Stored items:
# HT-144

Organism: Homo sapiens
Source: Harmonizome dataset Klijn et al., Nat. Biotechnol., 2015 Cell Line Gene Expression Profiles
Set type: cell line
Association: gene-cell line associations by differential expression of gene across cell lines
Measurement: gene expression by RNA-seq

Homo sapiens (human), morphology: fibroblast, tissue: metastatic site: subcutaneous tissue malignant melanoma, established from a 29-year-old caucasian men. (BRENDA Tissue and Enzyme Source Ontology, BTO_0001406)

High expression (1250):
IFT81, POLK, CERT1, TPT1-AS1, CITED1, STON1, BBS12, SLC27A1, KLF9, CSNK1G3, STON1-GTF2A1L, ZNF143, CRTAP, ZNF812P, FBXO7, HEXB, LOC728715, OSER1-DT, ZMAT3, RBM43, ZNF226, SH3BP5, NFATC2, LOH12CR2, NCLN,
MIMS1, KAT2B, TP53RK, PEX12, TDRD3, WDR5B, QDPR, MELTF-AS1, CDKL3, ITGA9, TRIM4, ZNF284, C12orf76, GPNMB, GNPTAB, TIMMDC1, TMEM229B, NEK9, CPQ, SELENON, NUCB1, ACAD11, TMEM143, HMG20B, ARSB,
CYP27A1, GPR155, NDUFB5, STARD13, BFSP1, LONP2, LHFPL2, CRBN, SNX10, TBC1D5, YPEL2, NPHP3-ACAD11, MOSPD2, PLTP, BBS2, OPHN1, HBP1, MTFR1L, CTSK, MELTF, OPN1SW, ZNF197, SLC24A1, C1R, TAB3,
OSGEPL1, MAP3K3, ZNF550, TEKTIP1, CNTNAP1, TBC1D10A, MAP2K5, VAMP5, MMD, SRGAP2B, BOLA2, FKBP7, ACAP2, FAXDC2, LRRFIP2, ATAD1, MARVELD1, MAGI2, MMP14, USE1, BFAR, HLA-E, DIP2C, ZFYVE1, MATN2,
HPS5, VPS13D, ACAD10, ZNF234, LIPA, GXYLT2, MFSD12, DNAJC18, ADAM10, C1RL, ORAI3, NAGLU, KLHL24, OSBPL1A, SYNM, TMF1, RFTN2, ELMO2, PITPNC1, LINC00963, KCNJ13, SLC18B1, TMED10, RNF14, ARSG,
MPV17, NUP50-DT, ZC3H10, FAM20A, C14orf93, LYST, MREG, UBLCP1, IMPACT, PTCD2, NRP2, NCSTN, ADCY9, CD74, TGDS, CERS1, NBR1, TNFRSF19, RAB5A, WIPI1, ADPRM, THUMPD3, LETMD1, CFAP126, SUSD5,
CHN1, PRKAG1, CCDC146, ARB2A, SERPINE2, PRKCD, MTRF1, HTRA2, MAP3K12, KIAA0319L, SPON2, GDF1, IGIP, AMZ2P1, MIMS2, NUDT4, ABHD14B, FMO4, HK2, WWTR1, BBC3, MED9, IGSF8, CREBRF, LOXL3,
GPX3, ZNF875, RNF130, DYDC2, SRGAP2, ABCA5, RCN2, ARHGAP5-AS1, OSTM1, HIBADH, HEXA, ARRDC4, MBP, PIBF1, SBF2, FRMD5, PLEKHM2, PTAR1, FXYD3, CRELD1, LOC642236, OXNAD1, TTLL1, EHHADH, LARGE1,
ATG14, DBP, ANKRA2, PMP22, TOMM70, VPS39, DNAJC14, FAM167B, PPARA, C6orf89, PTGFRN, STX16, CD302, CDC14B, PIGS, TPMT, TANGO2, FMNL2, NSUN3, GSN, TRPC1, TPP1, TEF, FKBP9, HACL1,
FBXO38, VKORC1, TAMALIN, NAGA, LAMC1, NUDT12, ZNF106, SLC25A4, EIF1B-AS1, TM2D1, SPATA13, LPAR6, UBA3, SLC39A10, CCNG1, HLA-DMA, BBS4, NR1D2, FAM86DP, SLC13A3, TXN2, ACP5, CRYL1, HEBP1, CTSA,
RAB38, PYROXD2, C1S, ARSK, CADM4, TRIM9, DPY19L3, LAMB2P1, PLBD2, CTSL, ARMC9, EHHADH-AS1, MAN2A2, NDRG2, ANKH, HMG20A, NCK2, GNPDA2, RMDN1, VIPAS39, HIF1A-AS2, ZNF225, METTL6, ROBO1, XPC,
SLC35E3, MT-TV, SDCBP, SLC5A4, GDF11, SMPD1, NFKBIL1, MTX3, R3HCC1L, USP8, ZNF221, RPL15, MANBA, TXNL4B, COL9A3, SLFN5, ZKSCAN1, CASTOR1, SLC35E4, SOD2, PCGF1, ING4, COA5, PIGT, VGLL4,
CKMT2-AS1, TRIB2, CLN8, TMEM67, ZNFX1, LINC00987, DHFR2, ZCCHC24, PRRT1, CCDC174, KLHL10, GABARAPL2, NAGPA, SNHG16, SLC2A13, GLB1, ZNF227, PFKM, VAPB, TBC1D15, TRPV4, PPIL3, DIRAS1, MFAP3, SLC4A7,
ADHFE1, ATP6V1A, PROS1, PIK3R4, RARB, MOCS3, RNF145, SPARC, TRAF3IP2, DPP8, SAMD4A, TENT2, NXT2, TSPAN31, MXI1, SVIL, PCDHGA12, FXR1, GLT8D1, MGAT5, DENND2B, TMTC2, PIR-FIGF, MITF, HSBP1,
PIR, ACBD3, C5orf24, RRM2B, SYS1, C5orf22, TOMM7, OPA1, SCARB2, TMEM117, UBL7, RNF13, GAD1, IFT88, BCAS3, INPP5F, JARID2, GALK2, SMIM29, USP32, PCOLCE-AS1, NFKBIZ, MLEC, ATP6V1B2, SSH1,
ICAM1, GTF3C3, EIF3L, PCDHGA2, RAB7A, TMCC2, ARHGAP5, SIRT4, CHPT1, SENP7, PCDHGB1, ABHD14A-ACY1, AGPAT1, CSRP2, PCOLCE, LOC100507547, TCTN1, PCDHGB2, ADNP, CTNNA1, BCL2A1, PCDHGC3, RHOQ, MVB12A, FARP2,
HLA-F-AS1, SPG11, DSTYK, EIF2A, PCDHGA9, CNIH3, PCDHGA1, FMN1, LOC100507071, ZNF654, ARHGEF3, PCDHGA5, AEBP1, FZD4, RPL23AP82, FKBP10, IL1RAP, ST6GALNAC2, PCDHGA10, PCDHGA3, ACY1, RAE1, PSAP, EIF4A2, PCDHGB3,
CILK1, STK16, PCDHGA7, PKD2, PCDHGA4, SH3D19, PCDHGA6, PCDHGA8, COPS2, PCDHGC4, PIKFYVE, SLC23A2, HSD11B1L, COLGALT1, FBXW8, DHRS3, FHIT, VEGFB, ZMYM5, SP1, PCDHGB4, CHURC1-FNTB, ITFG1, SNAI1, ZNF740,
RAB11FIP2, MIEF1, AGAP2, THSD1P1, CLDND1, HOXA5, UGGT1, PCDHGC5, OS9, PCDHGB6, DHX58, BBS10, PCDHGB7, CBR4, ZNF394, SNORD15A, TBC1D7, IMMP2L, CAPS2, FAM20B, TMEM64, PCDHGB5, USP19, CTSO, RIC8B,
MIR1307, MR1, NCBP2, CEBPZ, UBE2V1, CRIPT, REV3L, FTO, SGK1, HIF1A, GOLGA4, ZBTB11, LOC100506679, PHLDA3, ZCWPW2, FNTB, CCNB1IP1, ST13, EMILIN1, UCN, SCARB1, WNK4, AGGF1, MAP3K11, RTF2,
SLC1A4, PCDHGA11, CDIPTOSP, SGSH, ATP6AP1L, ECM1, COG5, PHLDA1, MDH1, LOC100507033, ZSWIM1, ZNF277, NATD1, HLA-DMB, SGCE, GOLIM4, CEBPD, NDRG1, AKAP6, CTHRC1, CFL1P1, MYH10, CD68, GPM6B, COQ8A,
B4GALT5, CHMP2A, C9orf85, CD59, SYNJ2BP, PFKFB2, NAT14, C16orf86, CYP2U1, AKAP7, RAB6B, POLR2M, BHLHE40, NR1D1, FER, MDM2, ASAH1, SUGCT, KYAT1, PEDS1-UBE2V1, MT-TD, ZSCAN22, DDT, TTC23, SESTD1,
BBX, YWHAEP1, POGLUT2, HMCES, PACSIN2, SMIM20, HEXA-AS1, SP110, PMEL, LAMA2, UNC119B, TOM1L2, AKT3, PTEN, CIPC, BDH2, TP53INP2, PHF7, DEPDC5, EXOC4, SLC41A3, DDTL, MAPDA, COG3, RXYLT1,
PLCD1, SPCS1, OLFM2, MIA-RAB4B, GIN1, SRP14-DT, PIK3C3, IFT20, LINC00652, RARG, FZD7, ITM2C, GFM2, UBL3, GM2A, CNP, DZIP3, GNS, SPATA2, QARS, CHST6, ATG7, CLN5, SUMF1, TMEM198B,
LGALS3, TIGD6, ITPKB, CHST11, ACTMAP, CYBRD1, MIR2277, EPB41L4A-AS1, MAN2B1, MIR3911, RPS6KA2, IL11RA, LRP12, KRT10-AS1, DNASE2, MEGF9, ANTXR1, KICS2, WDR48, GLB1L, TOB2, NHLRC3, LOC554206, ZNF404, RALGAPB,
CDON, WDR12, HABP4, ARHGEF11, CNST, CHCHD6, SERINC3, RAPGEF4, COX10, PMM1, BTD, TSPAN3, DACT3, NMD3, NDUFS1, KIRREL1, SNX2, MLANA, ELP2, MCC, RCBTB1, AKAP12, SYCP3, POMGNT1, DNAJC4,
KREMEN2, NAMPT, SLC5A3, CAPN3, BPNT2, RRAGD, TMEM17, GNPDA1, FAM227B, TNFRSF14, COPG1, LIAS, SECISBP2L, ZNF561, S100A1, CNTD1, LOC646471, BEST1, APIP, SLC16A6, ARL4D, HLA-H, CDPF1, AQP1, GBP2,
ERLEC1, GBA1, SNORA59A, NNT-AS1, DHX36, MRPS22, RPS10, HSP90B1, ST3GAL4, TAF1A-AS1, ZNF155, PLA2G6, SCAMP1-AS1, SERINC5, NRBF2, SLC6A6, FUZ, FEM1B, PP2D1, PDP2, ARL8B, ADGRG1, TCEA2, BET1L, CD22,
TOMM20, CD276, SLC35A5, LRRC23, QPCTL, TUBB4A, TBC1D8B, PCYOX1L, FLJ42351, NPAS1, KLHL28, MYO5A, BBS5, CAMLG, PHC1, PAM, PIP4P2, ETFRF1, LINC00673, OXA1L, ZNF462, CALU, SIPA1L2, CGGBP1, CDK2,
BIN3, MARK4, NNT, ZFAS1, ARFGEF2, AK3, MARF1, AMZ2, SNX1, BTN3A3, CA5B, CS, ARRDC3, RELL2, ZSWIM6, HYAL1, SEC24A, LYSMD1, RPS27, CCDC126, C1orf54, TMEM68, SYNGR1, POFUT2, PCNX1,
SDC3, CCDC30, CDK18, TCEANC2, UGCG, CIAO1, STAMBP, RPS6KC1, BECN1, PLOD1, ZNF791, NBL1, ARAP3, BACE2, PLK3, COX7C, LOC100507520, STXBP1, OSGIN1, LOC100506551, VPS41, EDEM2, PYGL, B3GNT1, PLOD3,
RNF20, SLC30A4, KCNAB1, ZNF223, ITGAX, NEU3, TYW5, CALCOCO1, CNPY4, EAF1, ZNF333, MYG1, SAT2, ZNF616, SHC4, CLMN, DNAL4, RPS10-NUDT3, ATRAID, TMEM161B, ATP5F1E, PLD1, VASN, CIDECP1, EGF,
EFCAB7, EGFL8, ZFYVE16, ZNF564, SLU7, SESN1, RNASEL, MOCS2, CTBS, PLEKHH2, CSPG4, HADHB, BAHCC1, GABARAP, USP4, PCNP, POGLUT1, SLC5A2, ZNF529, SDHC, PTPRJ, NDUFAF7, ALDH6A1, PGAP1, CMC1,
DIS3, ERP44, LSM11, TMPRSS5, HSPA12A, MMUT, ERGIC3, WDFY1, TSLIG2, KLHDC1, ARFGAP1, MRPL30, MAD2L1BP, GAB2, TTYH2, PCTP, LAMB1, ACSBG1, NUBPL, TRIM23, OSER1, COL5A2, BLOC1S5-TXNDC5, KREMEN1, ATP8B2,
GPR137B, COG6, ZNF451, AHCYL2, OXSM, HAPLN3, M6PR, TXNDC5, NKIRAS1, GMPR2, TGOLN2, FAM234B, ETFB, KLHL20, ACO2, MAN1C1, KGD4, SNAPC1, ANXA5, MICOS10-NBL1, LRRC58, GNG7, SMARCD2, C12orf60, ZNF846,
MINDY1, TSPAN10, PRCP, EFNB3, EIF4B, ZBED8L, TAX1BP1, SCRN3, DPM1, SASH1, PLEKHO2, OPN3, AMMECR1L, GSTO1, RASA3, RAB5B, BIVM, NT5M, MIR635, APOE, GDF15, STAT5A, TMEM192, NPC1, SMIM30,
TOGARAM1, TMEM167B, FAM8A1, ABHD6, DLEU2L, EXOC3, PRXL2C, ACACB, FNIP1, LAMTOR3, LOC339666, STAG3L4, MAFF, DVL3, DPH3, NHSL1-AS1, ZSCAN2, SEC11A, RAB3A, HCFC2, HYKK, PLEKHH1, PTPRM, UBE2E1, ARL6IP5,
POLH, B3GNT7, ZNF222, LARS1, PDHX, SETDB2, CHID1, STT3B, OSBPL2, DYNC2LI1, RPS21, HLA-DOB, POTEF, ABI3BP, RPL32P3, CPED1, CERS4, SNORA7A, SLC25A12, ZFP91, TCFL5, SLMO2-ATP5E, STX7, KRABD2, ALG12,
TMEM225B, CTSZ, TXNRD3, DNAJA3, MFGE8, TRAPPC13, RAB24, PPT2-EGFL8, FBXO24, MKLN1-AS, ZFP64, GUCD1, TMOD1, SERTAD2, LYRM9, YPEL5, ARIH1, RAB26, EZH1, EDEM1, CFAP20DC, AOC2, ACVR2B-AS1, TYRO3, SPSB1,
MIR4700, LOC283335, LOC100505564, EMC3, CUL7, SIRT5, HACL2, RAB27A, CINP, LONRF1, DNAJC25, ZNF230, GATAD1, UNC45A, TMEM86A, TTC23L, RILPL1, NTPCR, SCAPER, WDPCP, NT5DC3, NUDT4B, RAB13, AMN1, APPL2,
APOBEC3D, SAAL1, PTPN12, CA14, SPICE1, TRIQK, SAMD8, COPS7A, RPL32, MGC16275, ARHGAP24, MIR4742, COPZ2, APBA1, SPRED1, TSNAX-DISC1, ARNT2, GAS2L3, TSG101, BCL6, ITPK1, ZNF446, ACADS, USP30, RANBP10,
SLC9A5, PEX5, EIF3F, GDPD1, TIMP2, MRPL10, ZBTB6, DUSP19, COX5B, ITGA1, THBS4, SP140L, CARF, COQ5, MORC4, SKIC8, AZI2, ABHD2, ABCC11, GMIP, H6PD, RECK, ACOT8, CIRSR, GPATCH8,
NBEA, NRCAM, ADAM11, NBAS, SH3PXD2A, RNF5P1, HSD17B4, MRPS31, TMEM59, COQ10B, LOC100510710, MCEE, DIS3L2, TTC33, PFDN4, RGL2, TYW2, FGD4, ATP1B3, C5orf15, SLC39A7, ESD, TRAF7, LOC100289097, ARHGAP31,
TSNAX, VAMP4, HMGXB4, CDKN1A, ADD3, ZNF25, OSBPL10, MPZ, LBX2-AS1, SWT1, ZNF658, ARHGEF25, PDPR, GABARAPL1, EML2, PDCD10, MFF, GBA1LP, ADAT1, GFM1, TMEM232, LOC100508329, NDUFS2, LOC100130691, SEC14L2,
UBE2W, SLC25A26, ZBTB43, MINDY2, RHOT1, SLC17A7, LOC100507599, SUCLG2, ZNF805, SLC35H1, ISY1-RAB43, SHQ1, CSNK2A2, LAMP2, EMILIN2, DRD4, GSEC, ZBTB47, WASL, NUDT16, ZNF440, TOR1AIP2, GDF9, PKD1L1, FLYWCH1,
LINC00847, LOC100134091, ITPR1, TMEM167A, OTUD7B, PREPL, ALPK1, PREX1, DNAJC27, TANC1, KMO, RNF122, MBNL2, LMBRD1, PMPCB, SRRM3, CD99, HCN2, TMEM101, SHTN1, GPR62, PPT2, LOC338667, SPRY2, HESX1,
FIS1, NDFIP1, PCBP4, KIAA0930, VASH1, ZSCAN12, DNAH7, ISY1, MYLIP, DCAF10, AP1S2, IFT80, PLA2G4C, ATP6V0A1, IFI16, COL27A1, PDGFA, TMED7-TICAM2, LYPLAL1, MOSMO, UTP23, DIP2B, PGBD4, LINS1, LINC00663,
BMP6, OCEL1, FKBP14, ZNF697, THAP5, NORAD, ANKRD28, GREB1, DCTN4, TGFBR2, COL5A3, EXT2, PTPRH, SAMM50, SCN1B, LOC100506548, NGFR, MLX, CIAO2A, AASS, MRPS6, PKD1L2, PRKCSH, PCIF1, ZKSCAN5,
FBXW11, WDR26, USP35, SNHG8, TSHZ1, SPMIP4, PAN2, RETREG1, SSR2, USF3, PEAK1, GGCX, MRPS25, ENKUR, DET1, RMND1, COPG2, SLC35D2, TIPRL, SLC15A4, EIF3D, CD44, FHDC1, LOC654841, GAB1,
PRELID3B, LMTK1, CD109, TMEM231, PDIA3, RPS14, SUN2, MORN2, MAP2K2, SBNO1, FEZ1, PCMTD1, CCDC122, TFAP2C, GULP1, BTN3A1, HLA-J, IMMT, IFT172, RNF215, MINDY4, ZNF211, ICAM5, SLC39A6, PBXIP1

Work request: List the lines of the entries that include "Homo".

Expected answer:
Organism: Homo sapiens
Homo sapiens (human), morphology: fibroblast, tissue: metastatic site: subcutaneous tissue malignant melanoma, established from a 29-year-old caucasian men. (BRENDA Tissue and Enzyme Source Ontology, BTO_0001406)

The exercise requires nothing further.